La difficulté c’est que Vivaqua n’est pas un organisme régional. La région a son mot à dire. C’est le ministre de l’énergie Alain Maron qui édicte les normes et assure la surveillance de la qualité de l’eau par exemple. Mais Vivaqua appartient aux communes. La société a été créée en décembre 1891, elle a donc 131 ans. Au  capital on retrouve 23 communes, les 19 communes de la Région bruxelloise mais aussi des communes du Hainaut et du Brabant-Wallon : Braine-l’Alleud et Braine-le-Château par exemple sont actionnaires. Ce sont ces communes qui gèrent l’entreprise, définissent sa stratégie, valident son budget, pas la région. Même si la région est régulièrement appelée à la rescousse, avec par exemple  l’an dernier une enveloppe de 12 millions pour aider à boucler les comptes. Vivaqua, bien qu’accomplissant une mission de service public, obéit à une logique de société privée : elle commercialise un bien qui n’est pas gratuit. C’est théoriquement le produit de ses ventes qui devrait lui permettre d’atteindre l’équilibre. Aujourd’hui ce n’est pas le cas. Il y a donc deux scénarios possibles : soit on augmente le prix de l’eau, c’est donc le consommateur qui paye. Soit on fait intervenir les pouvoirs publics, là c’est le contribuable qui paye.

Si on veut renflouer réellement Vivaqua il faudra soit que les communes-actionnaires remettent la main à la poche et procèdent à une augmentation de capital. Ce qui est peu réaliste. Soit que la région apporte sa contribution.
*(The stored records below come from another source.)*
1882761.0 (lanl/friendlyNets): Folate biosynthesis
Organism: Bacillus sp. OK048
14 reactions and 13 genes.
The model file names no subsystems; reactions are grouped by the subsystem or pathway that their identifiers have in BiGG, VMH, KEGG or MetaCyc.

1. chorismate:L-glutamine aminotransferase, EC 2.6.1.85
   L-Glutamine + Chorismate ⇌ L-Glutamate + ADC  (cytosol)
   Genes: SDM35953.1

2. 7,8-dihydropteroate:L-glutamate ligase (ADP-forming), EC 6.3.2.12, 6.3.2.17
   ATP + L-Glutamate + Dihydropteroate → ADP + Phosphate + H+ + Dihydrofolate  (cytosol)
   Genes: SDM23845.1 and SDM23845.1

3. Tetrahydrofolate:L-glutamate gamma-ligase (ADP-forming), EC 6.3.2.17
   ATP + L-Glutamate + Tetrahydrofolate → THF-L-glutamate + ADP + Phosphate + H+  (cytosol)
   Genes: SDM23845.1

4. 4-amino-4-deoxychorismate pyruvate-lyase, EC 4.1.3.38
   ADC → Pyruvate + H+ + ABEE  (cytosol)
   Genes: SDM35953.1

5. 2-amino-4-hydroxy-6-hydroxymethyl-7,8-dihydropteridine-diphosphate:4-aminobenzoate 2-amino-4-hydroxydihydropteridine-6-methenyltransferase, EC 2.5.1.15
   ABEE + 2-Amino-4-hydroxy-6-hydroxymethyl-7-8-dihydropteridinediphosphate → PPi + H+ + Dihydropteroate  (cytosol)
   Genes: SDN84600.1 or SDN84687.1

6. 2-amino-4-hydroxy-6-hydroxymethyl-7,8-dihydropteridine:4-aminobenzoate 2-amino-4-hydroxydihydropteridine-6-methenyltransferase, EC 2.5.1.15
   ABEE + 6-hydroxymethyl dihydropterin ⇌ H2O + Dihydropteroate  (cytosol)
   Genes: SDN84600.1 or SDN84687.1

7. GTP 8,9-hydrolase, EC 3.5.4.16
   H2O + GTP → Formamidopyrimidine nucleoside triphosphate  (cytosol)
   Genes: SDM45751.1

8. formamidopyrimidine nucleoside triphosphate amidohydrolase, EC 3.5.4.16
   Formamidopyrimidine nucleoside triphosphate + H2O ⇌ 2,5-Diaminopyrimidine nucleoside triphosphate + Formate + H+  (cytosol)
   Genes: SDM45751.1

9. 2,5-Diaminopyrimidine nucleoside triphosphate mutase, EC 3.5.4.16
   2,5-Diaminopyrimidine nucleoside triphosphate ⇌ 2,5-Diamino-6-(5'-triphosphoryl-3',4'-trihydroxy-2'-oxopentyl)- amino-4-oxopyrimidine  (cytosol)
   Genes: SDN20289.1 or SDM45751.1

10. 2-Amino-4-hydroxy-6-(erythro-1,2,3-trihydroxypropyl) dihydropteridine triphosphate hydrolase, EC 3.5.4.16
   2,5-Diamino-6-(5'-triphosphoryl-3',4'-trihydroxy-2'-oxopentyl)- amino-4-oxopyrimidine → 7,8-Dihydroneopterin 3'-triphosphate + H2O  (cytosol)
   Genes: SDM45751.1 or SDM19383.1

11. 2-Amino-4-hydroxy-6-(erythro-1,2,3-trihydroxypropyl) dihydropteridine triphosphate phosphohydrolase (alkaline optimum), EC 3.1.3.1
   3 H2O + 7,8-Dihydroneopterin 3'-triphosphate → 3 Phosphate + 3 H+ + Dihydroneopterin  (cytosol)
   Genes: SDM84627.1 or SDN70605.1 or SDM86630.1 or SDN24542.1

12. 2-amino-4-hydroxy-6-(D-erythro-1,2,3-trihydroxypropyl)-7,8-dihydropteridine glycolaldehyde-lyase, EC 4.1.2.25
   Dihydroneopterin ⇌ Glycolaldehyde + 6-hydroxymethyl dihydropterin  (cytosol)
   Genes: SDN84641.1

13. ATP:2-amino-4-hydroxy-6-hydroxymethyl-7,8-dihydropteridine 6'-pyrophosphotransferase, EC 2.7.6.3
   ATP + 6-hydroxymethyl dihydropterin → AMP + H+ + 2-Amino-4-hydroxy-6-hydroxymethyl-7-8-dihydropteridinediphosphate  (cytosol)
   Genes: SDN84687.1

14. 7-aminomethyl-7-carbaguanine:NADP+ oxidoreductase, EC 1.7.1.13
   Base Q + 2 NADP ⇌ 7-Cyano-7-deazaguanine + 2 NADPH + 3 H+  (cytosol)
   Genes: SDM36516.1

Genes: SDN84600.1, SDN84687.1, SDN84641.1, SDM45751.1, SDM19383.1, SDN20289.1, SDM84627.1, SDN70605.1, SDM86630.1, SDN24542.1, SDM35953.1, SDM23845.1, SDM36516.1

Et là tant Alain Maron qu’Elke Van den Brandt ont été clairs ; la région veut bien aider, mais dans ce cas-là elle devra avoir son mot à dire. “Nous n’allons pas laisser Vivaqua couler mais avec la facture nous devons aussi recevoir des compétences”, a dit notamment  la ministre de la Mobilité hier soir à la VRT. En d’autres termes, il faudrait la faire entrer dans le capital et lui laisser un siège (au moins) au conseil administration. Il n’est pas sûr que les communes l’acceptent si facilement. Ce serait le début d’une régionalisation de Vivaqua. Pour la petite histoire une étude sur la rationalisation du secteur de l’eau a d’ores et déjà été commandée par le gouvernement bruxellois. Elle avait été annoncée pour la fin 2023, elle arrivera finalement dans quelques mois, visiblement dès qu’on parle de l’eau, il y a du retard. Cette étude sera donc sur la table du monde politique au moment ou il s’agira de former le prochain gouvernement, après les élections de juin prochain. Ce n’est pas un hasard de calendrier. C’est juste l’indication que dans le secteur de l’eau, à Bruxelles, les grandes manœuvres viennent de commencer.